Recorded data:

Lysosome - Anopheles marshallii
KEGG pathway amrs04142
Organism: Anopheles marshallii (Eukaryotes > Animals > Insects > Diptera)
Only part of this genome's gene assignments is listed here.
Class: Cellular Processes > Transport and catabolism

[Genes]
- fab1 (128712047): 1-phosphatidylinositol-3-phosphate 5-kinase [K00921; EC 2.7.1.150]
- 128719453: arylsulfatase B-like [K01135; EC 3.1.6.12]
- Ids (128712203): iduronate 2-sulfatase [K01136; EC 3.1.6.13]
- 128712065: N-acetylglucosamine-6-sulfatase [K01137; EC 3.1.6.14]
- DNaseII (128707714): deoxyribonuclease II [K01158; EC 3.1.22.1]
- 128709803: beta-glucuronidase [K01195; EC 3.2.1.31]
- 128709129: hyaluronoglucosaminidase [K01197; EC 3.2.1.35]
- 128717394: glucosylceramidase [K01201; EC 3.2.1.45]
- 128715895: alpha-N-acetylgalactosaminidase [K01204; EC 3.2.1.49]
- Naglu (128718391): alpha-N-acetylglucosaminidase [K01205; EC 3.2.1.50]
- Fuca (128715486): alpha-L-fucosidase [K01206; EC 3.2.1.51]
- 128708173: L-iduronidase [K01217; EC 3.2.1.76]
- 128709855: cathepsin L-like isoform X1 [K01365; EC 3.4.22.15]
- 128719718: cathepsin D [K01379; EC 3.4.23.5]
- 128718204: N4-(beta-N-acetylglucosaminyl)-L-asparaginase [K01444; EC 3.5.1.26]
- Sgsh (128708467): N-sulfoglucosamine sulfohydrolase [K01565; EC 3.10.1.1]
- VhaSFD (128715052): V-type H+-transporting ATPase subunit H [K02144]
- 128719894: V-type H+-transporting ATPase subunit A [K02145; EC 7.1.2.2]
- 128719958: V-type proton ATPase subunit d 1-like [K02146]
- Vha55 (128719980): V-type H+-transporting ATPase subunit B [K02147]
- Vha44 (128715441): V-type H+-transporting ATPase subunit C [K02148]
- Vha36-1 (128715595): V-type H+-transporting ATPase subunit D [K02149]
- Vha26 (128707280): V-type H+-transporting ATPase subunit E [K02150]
- Vha14-1 (128710504): V-type H+-transporting ATPase subunit F [K02151]
- 128712053: V-type proton ATPase subunit G-like [K02152]
- 128709153: V-type H+-transporting ATPase subunit e [K02153]
- 128707682: V-type proton ATPase 116 kDa subunit a 1-like [K02154]
- Vha16-1 (128708993): V-type H+-transporting ATPase 16kDa proteolipid subunit [K02155]
- VhaPPA1-1 (128711287): V-type H+-transporting ATPase 21kDa proteolipid subunit [K03661]
- VhaAC45 (128707339): V-type H+-transporting ATPase S1 subunit [K03662]
- Lamtor3 (128709944): ragulator complex protein LAMTOR3 [K04370]
- Chc (128719640): clathrin heavy chain [K04646]
- ClC-b (128713937): chloride channel 7 [K05016]
- 128711663: lysophospholipase III [K06129; EC 3.1.1.5]
- 128711752: CD63 antigen [K06497]
- 128713386: lysosomal-associated membrane protein 1/2 [K06528]
- Lerp (128718682): insulin-like growth factor 2 receptor [K06564]
- Tor (128714011): serine/threonine-protein kinase mTOR [K07203; EC 2.7.11.1]
- raptor (128711681): regulatory associated protein of mTOR [K07204]
- Rab7 (128710169): Ras-related protein Rab-7A [K07897; EC 3.6.5.2]
- Arl8 (128707533): ADP-ribosylation factor-like protein 8 [K07955]
- Gnptab (128707275): UDP-N-acetylglucosamine-lysosomal-enzyme [K08239; EC 2.7.8.17]
- Lst8 (128708018): target of rapamycin complex subunit LST8 [K08266]
- Blos4 (128714629): biogenesis of lysosome-related organelles complex 1 subunit 4 [K08366]
- Syx17 (128712093): syntaxin 17 [K08491]
- Snap29 (128707838): synaptosomal-associated protein 29 [K08509]
- Vamp7 (128708559): vesicle-associated membrane protein 7 [K08515]
- Hgsnat (128715977): heparan-alpha-glucosaminide N-acetyltransferase [K10532; EC 2.3.1.78]
- AP-2alpha (128716069): AP-2 complex subunit alpha [K11824]
- AP-2mu (128711223): AP-2 complex subunit mu-1 [K11826]
- AP-2sigma (128717544): AP-2 complex subunit sigma-1 [K11827]
- 128707167: major facilitator superfamily domain-containing protein 8-like [K12307]
- 128708982: lysosomal alpha-glucosidase [K12316; EC 3.2.1.20]
- Sap-r (128711071): saposin [K12382]
- CheA7a (128708465): ganglioside GM2 activator [K12383]
- Snmp2 (128711218): lysosome membrane protein 2 [K12384]
- Cln3 (128706886): battenin [K12389]
- AP-1-2beta (128706785): AP-1 complex subunit beta-1 [K12392]
- AP-1mu (128719910): AP-1 complex subunit mu [K12393]
- AP-1sigma (128710016): AP-1 complex subunit sigma 1/2 [K12394]
- garnet (128713848): AP-3 complex subunit delta [K12396]
- rb (128718926): AP-3 complex subunit beta [K12397]
- or (128712040): AP-3 complex subunit sigma [K12399]
- Gga (128707144): ADP-ribosylation factor-binding protein GGA [K12404]
- 128716593: NPC intracellular cholesterol transporter 2-like [K13443]
- Npc2a (128718945): NPC intracellular cholesterol transporter 2 homolog a [K13443]
- 128715934: proton-coupled amino acid transporter-like protein CG1139 [K14209]
- 128718330: proton-coupled amino acid transporter-like protein CG1139 [K14209]
- Acph-1 (128709633): prostatic acid phosphatase [K14410; EC 3.1.3.2]
- RagA-B (128709786): Ras-related GTP-binding protein A/B [K16185]
- RagC-D (128713283): Ras-related GTP-binding protein C/D [K16186]
- Blos2 (128715309): biogenesis of lysosome-related organelles complex 1 subunit 2 [K16750]
- Vps26 (128713012): vacuolar protein sorting-associated protein 26A/B [K18466]
- Vps29 (128719181): vacuolar protein sorting-associated protein 29 [K18467]
- Vps35 (128712173): vacuolar protein sorting-associated protein 35 [K18468]
- 128713622: spatacsin [K19026]
- Sptz (128713431): zinc finger FYVE domain-containing protein 26 [K19027]
- Vps13 (128712703): vacuolar protein sorting-associated protein 13A/C [K19525]
- Snapin (128714701): SNARE-associated protein Snapin [K20002]
- 128713752: oxysterol-binding protein-related protein 1/2 [K20174]
- Vps11 (128708374): vacuolar protein sorting-associated protein 11 [K20179]
- Vps16A (128709131): vacuolar protein sorting-associated protein 16 [K20180]
- dor (128707918): vacuolar protein sorting-associated protein 18 [K20181]
- car (128708218): vacuolar protein sorting-associated protein 33A [K20182]
- Vps39 (128708070): Vam6/Vps39-like protein vacuolar protein sorting-associated protein 39 [K20183]
- lt (128716252): vacuolar protein sorting-associated protein 41 [K20184]
- Blos1 (128706819): biogenesis of lysosome-related organelles complex 1 subunit 1 [K20185]
- Pldn (128713506): biogenesis of lysosome-related organelles complex 1 subunit 6 [K20188]
- Lamtor1 (128707803): ragulator complex protein LAMTOR1 [K20397]
- Lamtor2 (128712034): ragulator complex protein LAMTOR2 [K20398]
- Lamtor4 (128714492): ragulator complex protein LAMTOR4 [K20399]
- Tti1 (128708144): TELO2-interacting protein 1 [K20403]
- Osbp (128708936): oxysterol-binding protein 1 [K20456]
- 128713741: KxDL motif-containing protein 1 [K20818]
- BORCS5 (128708481): BLOC-1 related complex subunit 5 [K20819]
- BORCS6 (128713832): BLOC-1 related complex subunit 6 [K20820]
- BORCS7 (128708604): BLOC-1 related complex subunit 7 [K20821]
- 128714271: BLOC-1 related complex subunit 8 [K20822]
- Mvl (128715322): natural resistance-associated macrophage protein 2 [K21398]
- FIG4 (128707320): phosphatidylinositol 3,5-bisphosphate 5-phosphatase [K22913; EC 3.1.3.-]
- 128719121: osteopetrosis-associated transmembrane protein 1 (chloride channel 7 beta subunit) [K23863]
- Rbcn-3A (128718324): rabconnectin-3a [K24155]
- rogdi (128712083): protein rogdi [K24628]
- Rbcn-3B (128711099): rabconnectin-3b [K24738]
- mtd (128719865): nuclear receptor coactivator 7 [K25442]
- anchor (128711891): lysosomal cholesterol signaling protein [K28455]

= Task prompt =
Given the records above, reproduce precisely and only the lines between the line holding "- Hgsnat (128715977): heparan-alpha-glucosaminide" and the line holding "- AP-2mu (128711223): AP-2", inclusive.

= Final answer =
- Hgsnat (128715977): heparan-alpha-glucosaminide N-acetyltransferase [K10532; EC 2.3.1.78]
- AP-2alpha (128716069): AP-2 complex subunit alpha [K11824]
- AP-2mu (128711223): AP-2 complex subunit mu-1 [K11826]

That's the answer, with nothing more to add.